** Opening Data for this task block **

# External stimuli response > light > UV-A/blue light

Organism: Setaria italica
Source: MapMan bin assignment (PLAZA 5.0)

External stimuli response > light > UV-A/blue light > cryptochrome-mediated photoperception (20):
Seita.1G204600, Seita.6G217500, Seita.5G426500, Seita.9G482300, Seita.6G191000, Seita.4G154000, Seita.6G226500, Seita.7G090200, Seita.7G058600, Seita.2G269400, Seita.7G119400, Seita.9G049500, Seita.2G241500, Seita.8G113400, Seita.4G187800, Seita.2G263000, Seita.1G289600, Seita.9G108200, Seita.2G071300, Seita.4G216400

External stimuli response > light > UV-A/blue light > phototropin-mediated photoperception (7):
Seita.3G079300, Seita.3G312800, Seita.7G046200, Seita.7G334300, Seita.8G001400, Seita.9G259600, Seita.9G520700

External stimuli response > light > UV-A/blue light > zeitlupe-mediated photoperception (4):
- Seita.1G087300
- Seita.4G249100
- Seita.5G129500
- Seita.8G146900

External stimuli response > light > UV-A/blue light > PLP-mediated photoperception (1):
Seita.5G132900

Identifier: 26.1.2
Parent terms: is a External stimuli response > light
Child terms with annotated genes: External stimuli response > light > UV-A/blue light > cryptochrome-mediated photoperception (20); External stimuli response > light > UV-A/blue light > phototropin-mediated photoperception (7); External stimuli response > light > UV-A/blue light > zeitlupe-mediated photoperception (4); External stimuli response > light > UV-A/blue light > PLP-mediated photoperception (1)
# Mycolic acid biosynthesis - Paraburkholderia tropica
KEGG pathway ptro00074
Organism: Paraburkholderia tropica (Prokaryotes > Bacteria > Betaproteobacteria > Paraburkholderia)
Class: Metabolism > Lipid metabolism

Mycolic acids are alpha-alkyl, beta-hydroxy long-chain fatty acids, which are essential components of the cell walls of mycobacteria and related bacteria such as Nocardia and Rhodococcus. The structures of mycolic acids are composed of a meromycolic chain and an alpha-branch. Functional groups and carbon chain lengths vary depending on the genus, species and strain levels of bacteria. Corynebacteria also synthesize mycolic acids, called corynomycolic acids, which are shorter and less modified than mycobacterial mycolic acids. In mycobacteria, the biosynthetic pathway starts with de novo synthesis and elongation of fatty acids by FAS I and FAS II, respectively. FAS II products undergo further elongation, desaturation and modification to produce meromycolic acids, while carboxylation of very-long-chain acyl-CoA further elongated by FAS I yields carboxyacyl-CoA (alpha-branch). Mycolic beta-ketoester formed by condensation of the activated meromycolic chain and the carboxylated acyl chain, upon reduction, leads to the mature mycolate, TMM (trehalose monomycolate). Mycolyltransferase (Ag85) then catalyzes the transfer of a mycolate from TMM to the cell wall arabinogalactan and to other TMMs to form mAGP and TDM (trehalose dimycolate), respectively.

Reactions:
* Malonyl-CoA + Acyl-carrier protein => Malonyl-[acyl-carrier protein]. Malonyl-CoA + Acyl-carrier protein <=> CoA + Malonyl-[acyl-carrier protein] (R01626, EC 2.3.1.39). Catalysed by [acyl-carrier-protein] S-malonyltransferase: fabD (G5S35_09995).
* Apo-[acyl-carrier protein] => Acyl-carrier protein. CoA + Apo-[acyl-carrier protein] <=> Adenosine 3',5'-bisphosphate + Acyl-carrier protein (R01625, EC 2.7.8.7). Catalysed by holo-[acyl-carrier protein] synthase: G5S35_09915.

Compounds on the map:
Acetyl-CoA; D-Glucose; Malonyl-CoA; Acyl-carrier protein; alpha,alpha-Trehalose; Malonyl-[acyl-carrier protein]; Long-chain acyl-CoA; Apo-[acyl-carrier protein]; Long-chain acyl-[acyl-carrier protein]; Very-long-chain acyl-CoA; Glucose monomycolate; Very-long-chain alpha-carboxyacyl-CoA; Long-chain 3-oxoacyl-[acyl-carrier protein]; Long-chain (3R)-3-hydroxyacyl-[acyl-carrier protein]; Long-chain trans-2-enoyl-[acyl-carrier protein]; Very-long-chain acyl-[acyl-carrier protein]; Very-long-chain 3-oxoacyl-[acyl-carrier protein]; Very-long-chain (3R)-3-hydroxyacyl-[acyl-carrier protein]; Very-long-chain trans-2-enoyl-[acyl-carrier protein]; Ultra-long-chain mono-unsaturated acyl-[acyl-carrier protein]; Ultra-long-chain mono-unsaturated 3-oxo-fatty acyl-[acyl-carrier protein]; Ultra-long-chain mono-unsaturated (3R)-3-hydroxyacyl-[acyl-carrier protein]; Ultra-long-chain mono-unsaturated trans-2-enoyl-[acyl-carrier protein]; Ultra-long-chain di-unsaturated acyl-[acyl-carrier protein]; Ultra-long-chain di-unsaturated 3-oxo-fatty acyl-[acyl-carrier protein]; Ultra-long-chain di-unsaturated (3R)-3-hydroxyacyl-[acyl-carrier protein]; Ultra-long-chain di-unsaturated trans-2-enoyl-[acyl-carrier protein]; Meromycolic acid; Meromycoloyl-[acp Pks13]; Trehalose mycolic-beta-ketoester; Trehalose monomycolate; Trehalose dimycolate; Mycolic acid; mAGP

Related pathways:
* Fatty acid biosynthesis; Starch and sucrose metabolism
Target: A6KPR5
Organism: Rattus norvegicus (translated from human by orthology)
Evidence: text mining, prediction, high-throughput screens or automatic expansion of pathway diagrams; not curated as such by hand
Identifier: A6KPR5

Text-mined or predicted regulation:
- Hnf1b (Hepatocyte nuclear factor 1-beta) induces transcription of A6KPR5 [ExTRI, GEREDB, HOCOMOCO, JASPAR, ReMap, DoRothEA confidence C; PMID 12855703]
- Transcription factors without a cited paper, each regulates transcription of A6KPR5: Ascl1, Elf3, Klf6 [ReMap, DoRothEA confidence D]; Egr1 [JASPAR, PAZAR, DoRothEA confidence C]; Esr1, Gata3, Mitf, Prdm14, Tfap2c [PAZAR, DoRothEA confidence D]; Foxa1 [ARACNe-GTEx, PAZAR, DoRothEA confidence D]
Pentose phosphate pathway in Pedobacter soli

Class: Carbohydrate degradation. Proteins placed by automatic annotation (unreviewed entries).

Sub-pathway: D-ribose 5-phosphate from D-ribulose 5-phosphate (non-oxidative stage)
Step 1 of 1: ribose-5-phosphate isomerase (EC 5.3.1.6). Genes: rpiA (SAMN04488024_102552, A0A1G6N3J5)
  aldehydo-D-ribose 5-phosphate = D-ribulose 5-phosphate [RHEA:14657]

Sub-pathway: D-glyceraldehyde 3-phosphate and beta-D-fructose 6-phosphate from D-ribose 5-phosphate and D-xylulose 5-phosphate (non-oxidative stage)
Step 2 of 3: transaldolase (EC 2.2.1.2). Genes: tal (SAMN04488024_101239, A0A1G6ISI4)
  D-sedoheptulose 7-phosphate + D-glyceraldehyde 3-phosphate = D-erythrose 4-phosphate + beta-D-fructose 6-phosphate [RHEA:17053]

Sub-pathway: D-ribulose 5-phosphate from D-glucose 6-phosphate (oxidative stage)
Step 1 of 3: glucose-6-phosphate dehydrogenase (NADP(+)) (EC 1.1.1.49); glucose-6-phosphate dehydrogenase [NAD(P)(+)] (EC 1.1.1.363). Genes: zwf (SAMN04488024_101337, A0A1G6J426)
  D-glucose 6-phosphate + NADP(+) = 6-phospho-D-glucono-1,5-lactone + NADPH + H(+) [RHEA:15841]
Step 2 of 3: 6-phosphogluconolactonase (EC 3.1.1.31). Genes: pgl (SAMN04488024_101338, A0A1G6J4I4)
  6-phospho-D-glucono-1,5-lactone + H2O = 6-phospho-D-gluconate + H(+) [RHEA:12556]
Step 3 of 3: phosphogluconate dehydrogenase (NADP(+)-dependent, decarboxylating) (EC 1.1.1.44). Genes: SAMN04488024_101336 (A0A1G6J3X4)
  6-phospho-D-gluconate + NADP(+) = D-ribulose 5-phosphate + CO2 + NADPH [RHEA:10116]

** Closing Data for this task block **
** Opening Data for this task block **

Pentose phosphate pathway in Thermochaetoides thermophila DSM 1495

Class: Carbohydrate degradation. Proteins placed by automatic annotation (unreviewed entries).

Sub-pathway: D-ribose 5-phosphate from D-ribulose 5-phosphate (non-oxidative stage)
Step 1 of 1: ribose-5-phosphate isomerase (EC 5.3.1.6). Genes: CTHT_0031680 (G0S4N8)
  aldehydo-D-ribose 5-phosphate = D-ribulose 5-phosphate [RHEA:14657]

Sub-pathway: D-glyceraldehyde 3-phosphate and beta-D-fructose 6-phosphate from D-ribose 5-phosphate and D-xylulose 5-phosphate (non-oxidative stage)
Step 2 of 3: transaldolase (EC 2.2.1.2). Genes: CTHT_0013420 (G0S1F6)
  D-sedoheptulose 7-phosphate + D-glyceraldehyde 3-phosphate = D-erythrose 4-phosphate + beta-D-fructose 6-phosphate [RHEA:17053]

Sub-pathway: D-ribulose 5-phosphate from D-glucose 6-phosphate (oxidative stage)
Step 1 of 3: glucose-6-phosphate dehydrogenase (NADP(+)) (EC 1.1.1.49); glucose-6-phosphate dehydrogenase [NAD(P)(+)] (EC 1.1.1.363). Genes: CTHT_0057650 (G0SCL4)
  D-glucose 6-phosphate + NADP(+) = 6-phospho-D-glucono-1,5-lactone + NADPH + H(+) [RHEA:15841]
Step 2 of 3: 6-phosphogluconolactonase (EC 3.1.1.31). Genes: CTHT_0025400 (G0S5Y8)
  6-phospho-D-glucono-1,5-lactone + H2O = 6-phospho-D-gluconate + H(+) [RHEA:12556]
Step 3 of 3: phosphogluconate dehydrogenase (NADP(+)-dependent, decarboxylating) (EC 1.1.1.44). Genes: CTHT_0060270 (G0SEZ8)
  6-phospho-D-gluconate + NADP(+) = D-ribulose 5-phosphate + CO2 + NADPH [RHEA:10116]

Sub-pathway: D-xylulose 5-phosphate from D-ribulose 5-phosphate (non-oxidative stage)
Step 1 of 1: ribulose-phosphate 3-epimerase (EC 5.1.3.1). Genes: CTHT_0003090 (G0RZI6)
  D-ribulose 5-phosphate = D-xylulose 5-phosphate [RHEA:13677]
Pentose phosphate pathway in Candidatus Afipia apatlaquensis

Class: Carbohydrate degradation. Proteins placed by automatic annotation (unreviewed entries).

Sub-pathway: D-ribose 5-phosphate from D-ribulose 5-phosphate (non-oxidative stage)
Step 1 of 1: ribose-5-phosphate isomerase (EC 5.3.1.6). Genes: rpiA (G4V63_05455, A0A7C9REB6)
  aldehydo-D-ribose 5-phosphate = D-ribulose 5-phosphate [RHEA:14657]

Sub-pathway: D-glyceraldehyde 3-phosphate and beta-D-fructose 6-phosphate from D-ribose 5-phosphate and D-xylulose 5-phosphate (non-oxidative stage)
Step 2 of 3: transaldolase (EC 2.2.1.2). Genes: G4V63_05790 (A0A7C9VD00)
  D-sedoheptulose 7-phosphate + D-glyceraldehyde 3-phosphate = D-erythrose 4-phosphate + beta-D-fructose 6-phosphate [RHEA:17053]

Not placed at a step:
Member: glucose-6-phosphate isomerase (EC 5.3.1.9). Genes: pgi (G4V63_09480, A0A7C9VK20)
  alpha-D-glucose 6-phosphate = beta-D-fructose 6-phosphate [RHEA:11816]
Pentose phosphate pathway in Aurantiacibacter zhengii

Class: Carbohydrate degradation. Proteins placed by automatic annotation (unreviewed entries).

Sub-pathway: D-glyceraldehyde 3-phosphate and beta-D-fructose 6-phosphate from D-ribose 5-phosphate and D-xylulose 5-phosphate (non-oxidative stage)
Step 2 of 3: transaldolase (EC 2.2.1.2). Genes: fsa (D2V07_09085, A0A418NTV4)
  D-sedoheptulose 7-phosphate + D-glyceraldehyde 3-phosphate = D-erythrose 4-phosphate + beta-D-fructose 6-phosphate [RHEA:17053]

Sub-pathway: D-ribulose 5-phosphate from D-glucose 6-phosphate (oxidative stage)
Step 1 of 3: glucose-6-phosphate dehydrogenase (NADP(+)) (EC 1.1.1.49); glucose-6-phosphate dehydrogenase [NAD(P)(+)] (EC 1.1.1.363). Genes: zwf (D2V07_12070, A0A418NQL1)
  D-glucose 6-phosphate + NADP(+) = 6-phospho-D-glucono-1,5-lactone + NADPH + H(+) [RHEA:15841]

** Closing Data for this task block **

## Task statement:
All lines with the word "transaldolase" should be copied from the material above.

## Answer box:
Step 2 of 3: transaldolase (EC 2.2.1.2). Genes: tal (SAMN04488024_101239, A0A1G6ISI4)
Step 2 of 3: transaldolase (EC 2.2.1.2). Genes: CTHT_0013420 (G0S1F6)
Step 2 of 3: transaldolase (EC 2.2.1.2). Genes: G4V63_05790 (A0A7C9VD00)
Step 2 of 3: transaldolase (EC 2.2.1.2). Genes: fsa (D2V07_09085, A0A418NTV4)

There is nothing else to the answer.